Here's are some highlights from the changelog this time:

++++ NetworkManager:

- Fix VPN GUI dialog when successively editing entries of two
or more different VPN types (Novell bug #150854)
- Improve debugging output

++++ audacity:

- Build with portaudio19

++++ gnome-applets:

- Fixed battery -1 minute notice

++++ gnome-session:

- Added MOTD on login, as requested by customer.

++++ kernel-default:

- Disable CONFIG_EFI on x86 since it's broken
- patches.drivers/sata-acpi-check-sata: Fix SATA/PATA checks.
- Update to 2.6.16-rc3-git3:
- usb fixes
- i2c fixes
- cpufreq fixes
- network fixes
- bluetooth fixes
- reiserfs fix
- drm oops fix

++++ metacity:

- Fix dual-head bug

++++ MozillaFirefox:

- modified lockdown patches (#67281, #67282)
- applied set of security patches (#148876)

++++ MozillaThunderbird:

- applied set of security patches

++++ beagle:

- added upstream patch to quit beagled on unknown parameter

++++ bootsplash-theme-SuSE:

- Fix the SLES bootsplash paths

++++ gaim:

- added gnome-keyring-devel to BuildRequires

++++ Full Changelog.



Some package highlights include:

  • xorg-x11-6.9.0-12.i586.rpm
  • kdebase3-3.5.1-22.i586.rpm
  • gnome-desktop-2.12.2-6.i586.rpm
  • MozillaFirefox-1.5.0.1-9.i586.rpm
  • MozillaThunderbird-1.5-12.i586.rpm
  • MozillaSunbird-0.2.1-4.i586.rpm
  • gaim-1.5.0-29.i586.rpm
  • gcc-4.1.0_20060210-3.i586.rpm
  • kernel-default-2.6.16_rc3_git3-2.i586.rpm
  • Full RPMList

In conclusion, don't bother with this release. There is a lot of breakage and not much new on the surface. I can state without reservation that it'd be best to wait til next beta even for the most adventurous folk who like to test betas. In fact, I'm not sure of the point of this release. The roadmap says that we can expect Beta 5 on the 23 and Beta 6 on March 2. We'll keep ya posted.

Previous coverage:

Bad

If it was me, I think I would have cancelled this release until I got more things worked out. They rushing too hard.

Re: Bad

Texstar wrote:

If it was me, I think I would have cancelled this release until I got more things worked out. They rushing too hard.

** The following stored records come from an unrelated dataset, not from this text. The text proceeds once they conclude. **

Citrate cycle (TCA cycle) in Thermovirga lienii (strain ATCC BAA-1197 / DSM 17291 / Cas60314)
Subsystem of Path2Models BMID000000141009, a genome-scale metabolic model of Thermovirga lienii (strain ATCC BAA-1197 / DSM 17291 / Cas60314). It holds 22 reactions and 41 genes.
The model assigns no subsystems; reactions are grouped by the KEGG pathway of their KEGG reaction. Arrows are two-way because the pipeline did not curate directions.

reaction | equation | compartment | EC | gene rule | PMID
MNXR5404_i: oxalosuccinate carboxy-lyase (2-oxoglutarate-forming) | H(+) + oxalatosuccinate(3-) ⇌ CO(2) + 2-oxoglutarate | intracellular | 1.1.1.41, 1.1.1.42, 4.1.1.- | Tlie_1678 or MetaCyc_GH7T_1737_MONOMER | -
MNXR3972_i: 2-oxoglutarate:ferredoxin oxidoreductase (decarboxylating) | 2 H(+) + CO(2) + 2 reduced ferredoxin + succinyl-CoA(5-) ⇌ CoA + 2 oxidized ferredoxin + 2-oxoglutarate | intracellular | 1.2.7.3 | Tlie_0882 or Tlie_0883 or Tlie_0884 or Tlie_0885 or Tlie_0955 or Tlie_0956 or Tlie_0957 or Tlie_0958 or Tlie_1755 or Tlie_1756 | -
MNXR31728_i: Isocitrate:NAD+ oxidoreductase (decarboxylating) | NAD(+) + isocitrate(3-) ⇌ NADH(2-) + CO(2) + 2-oxoglutarate | intracellular | 1.1.1.286, 1.1.1.41 | Tlie_1678 | -
MNXR59171_i: R00621 | 2 H(+) + 2-oxoglutarate + Thiamine diphosphate ⇌ CO(2) + 3-Carboxy-1-hydroxypropyl-ThPP | intracellular | 1.2.4.2 | Tlie_0882 or Tlie_0883 or Tlie_0884 or Tlie_0885 or Tlie_0955 or Tlie_0956 or Tlie_0957 or Tlie_0958 or Tlie_1755 or Tlie_1756 | -
MNXR59473_i: R03316 | [Dihydrolipoyllysine-residue succinyltransferase] S-succinyldihydrolipoyllysine + Thiamine diphosphate ⇌ 3-Carboxy-1-hydroxypropyl-ThPP + Enzyme N6-(lipoyl)lysine | intracellular | 1.2.4.2 | Tlie_0882 or Tlie_0883 or Tlie_0884 or Tlie_0885 or Tlie_0955 or Tlie_0956 or Tlie_0957 or Tlie_0958 or Tlie_1755 or Tlie_1756 | -
MNXR60456_i: enzyme N6-(dihydrolipoyl)lysine:NAD+ oxidoreductase | H(+) + NADH(2-) + Enzyme N6-(lipoyl)lysine ⇌ dihydrolipoylprotein + NAD(+) | intracellular | 1.8.1.4 | Tlie_0882 or Tlie_0883 or Tlie_0884 or Tlie_0885 or Tlie_0955 or Tlie_0956 or Tlie_0957 or Tlie_0958 or Tlie_1755 or Tlie_1756 or Tlie_1114 or Tlie_1115 or Tlie_1116 or Tlie_1117 | -
MNXR15076_i: succinyl-CoA:enzyme N6-(dihydrolipoyl)lysine S-succinyltransferase | dihydrolipoylprotein + succinyl-CoA(5-) ⇌ CoA + [Dihydrolipoyllysine-residue succinyltransferase] S-succinyldihydrolipoyllysine | intracellular | 2.3.1.61 | Tlie_0882 or Tlie_0883 or Tlie_0884 or Tlie_0885 or Tlie_0955 or Tlie_0956 or Tlie_0957 or Tlie_0958 or Tlie_1755 or Tlie_1756 | -
MNXR15075_i: acetyl-CoA:enzyme N6-(dihydrolipoyl)lysine S-acetyltransferase | dihydrolipoylprotein + acetyl-CoA(4-) ⇌ CoA + [Dihydrolipoyllysine-residue acetyltransferase] S-acetyldihydrolipoyllysine | intracellular | 2.3.1.12 | Tlie_1114 or Tlie_1115 or Tlie_1116 or Tlie_1117 | -
MNXR59470_i: R03270 | H(+) + [Dihydrolipoyllysine-residue acetyltransferase] S-acetyldihydrolipoyllysine + Thiamine diphosphate ⇌ 2-Hydroxyethyl-ThPP + Enzyme N6-(lipoyl)lysine | intracellular | 1.2.4.1 | Tlie_1114 or Tlie_1115 or Tlie_1116 or Tlie_1117 | -
MNXR59103_i: pyruvate:thiamin diphosphate acetaldehydetransferase (decarboxylating) | H(+) + H(+) + pyruvate + Thiamine diphosphate ⇌ CO(2) + 2-Hydroxyethyl-ThPP | intracellular | 1.2.4.1, 2.2.1.6, 4.1.1.1 | Tlie_0137 or Tlie_0143 or Tlie_1718 or Tlie_1792 or Tlie_1114 or Tlie_1115 or Tlie_1116 or Tlie_1117 | -
MNXR4383_i: ATP:oxaloacetate carboxy-lyase (transphosphorylating;phosphoenolpyruvate-forming) | CO(2) + ADP + phosphoenolpyruvate ⇌ ATP + oxaloacetate | intracellular | 4.1.1.49 | Tlie_1871 or MetaCyc_GH7T_1930_MONOMER | -
MNXR1298_i: acetyl-CoA:oxaloacetate C-acetyltransferase (thioester-hydrolysing) | H2O + acetyl-CoA(4-) + oxaloacetate ⇌ H(+) + CoA + citrate | intracellular | 2.3.3.1, 2.3.3.3, 4.1.3.7 | Tlie_0249 or Tlie_1567 or Tlie_1568 or Tlie_1569 or Tlie_1679 or Tlie_1680 or Tlie_1681 or MetaCyc_GH7T_249_MONOMER | -
MNXR443_i: citrate hydro-lyase (cis-aconitate-forming) | H2O + cis-aconitate(3-) ⇌ citrate | intracellular | 4.2.1.3, 4.2.1.4 | Tlie_1677 or MetaCyc_GH7T_1736_MONOMER | -
MNXR389_i: acetyl-CoA:oxaloacetate C-acetyltransferase [(pro-S)-carboxymethyl-forming, ADP-phosphorylating] | CoA + citrate + ATP ⇌ acetyl-CoA(4-) + oxaloacetate + ADP + phosphate | intracellular | 2.3.3.8, 4.1.3.6 | Tlie_0249 or Tlie_1567 or Tlie_1568 or Tlie_1569 or Tlie_1679 or Tlie_1680 or Tlie_1681 | -
MNXR56605_i: pyruvate:ferredoxin 2-oxidoreductase (CoA-acetylating) | H(+) + CO(2) + reduced ferredoxin + acetyl-CoA(4-) ⇌ CoA + oxidized ferredoxin + pyruvate | intracellular | 1.2.7.-, 1.2.7.1 | Tlie_1114 or Tlie_1115 or Tlie_1116 or Tlie_1117 or Tlie_1574 or MetaCyc_GH7T_1159_MONOMER or MetaCyc_GH7T_1160_MONOMER or MetaCyc_GH7T_1814_MONOMER | -
MNXR4112_i: Pyruvate:carbon-dioxide ligase (ADP-forming) | pyruvate + ATP + bicarbonate ⇌ H(+) + oxaloacetate + ADP + phosphate | intracellular | 6.4.1.1 | Tlie_0407 or Tlie_0773 or Tlie_1479 | -
MNXR55831_i: GTP:oxaloacetate carboxy-lyase (adding GTP;phosphoenolpyruvate-forming) | H(+) + oxaloacetate + GTP ⇌ CO(2) + GDP(2-) + phosphoenolpyruvate | intracellular | 4.1.1.32 | Tlie_1871 | -
MNXR57656_i: ITP:oxaloacetate carboxy-lyase (adding ITP; phosphoenolpyruvate-forming) | H(+) + CO(2) + phosphoenolpyruvate + IDP ⇌ ITP(3-) + oxaloacetate | intracellular | 4.1.1.32, 4.1.1.49 | Tlie_1871 | -
MNXR3464_i: (S)-malate:NAD+ oxidoreductase | H(+) + NADH(2-) + oxaloacetate ⇌ NAD(+) + (S)-malate | intracellular | 1.1.1.299, 1.1.1.37, 1.1.1.38 | - | -
MNXR2338_i: (S)-malate hydro-lyase (fumarate-forming) | H2O + fumarate(2-) ⇌ (S)-malate | intracellular | 4.2.1.2 | Tlie_0398 or Tlie_0399 | -
MNXR35657_i: Isocitrate:NADP+ oxidoreductase | H(+) + oxalatosuccinate(3-) + NADPH ⇌ NADP(+) + isocitrate(3-) | intracellular | 1.1.1.42 | Tlie_1678 | -
MNXR30609_i: isocitrate hydro-lyase (cis-aconitate-forming) | H2O + cis-aconitate(3-) ⇌ isocitrate(3-) | intracellular | 4.2.1.3 | Tlie_1677 | -

Genes: Tlie_1871, MetaCyc_GH7T_1930_MONOMER, Tlie_1114, Tlie_1115, Tlie_1116, Tlie_1117, Tlie_1574, MetaCyc_GH7T_1159_MONOMER, MetaCyc_GH7T_1160_MONOMER, MetaCyc_GH7T_1814_MONOMER, Tlie_0882, Tlie_0883, Tlie_0884, Tlie_0885, Tlie_0955, Tlie_0956, Tlie_0957, Tlie_0958, Tlie_1755, Tlie_1756, Tlie_1678, MetaCyc_GH7T_1737_MONOMER, Tlie_0398, Tlie_0399, Tlie_1677, MetaCyc_GH7T_1736_MONOMER, Tlie_0249, Tlie_1567, Tlie_1568, Tlie_1569, Tlie_1679, Tlie_1680, Tlie_1681, MetaCyc_GH7T_249_MONOMER, Tlie_0137, Tlie_0143, Tlie_1718, Tlie_1792, Tlie_0407, Tlie_0773, Tlie_1479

Yeah, that's what I was saying, they should have skipped this one, waited, and called beta5 beta4.

It's still a beta

I'll reserve judgement until 10.1 final is released. I personally applaud Novell/Suse's efforts to move things forward... that's why I'm not running something less progressive (I.E. Debian). If 10.1 final is brutal I may then change my opinion but for now I'm optimistic they can pull if off.

re: It's still a beta

Oh yeah, no doubt. They have 2 more betas and what? 2 to 4 release candidates? to get things all polished up. You know when it goes gold, it'll be all slick and shiny! I have no doubts.

----
You talk the talk, but do you waddle the waddle?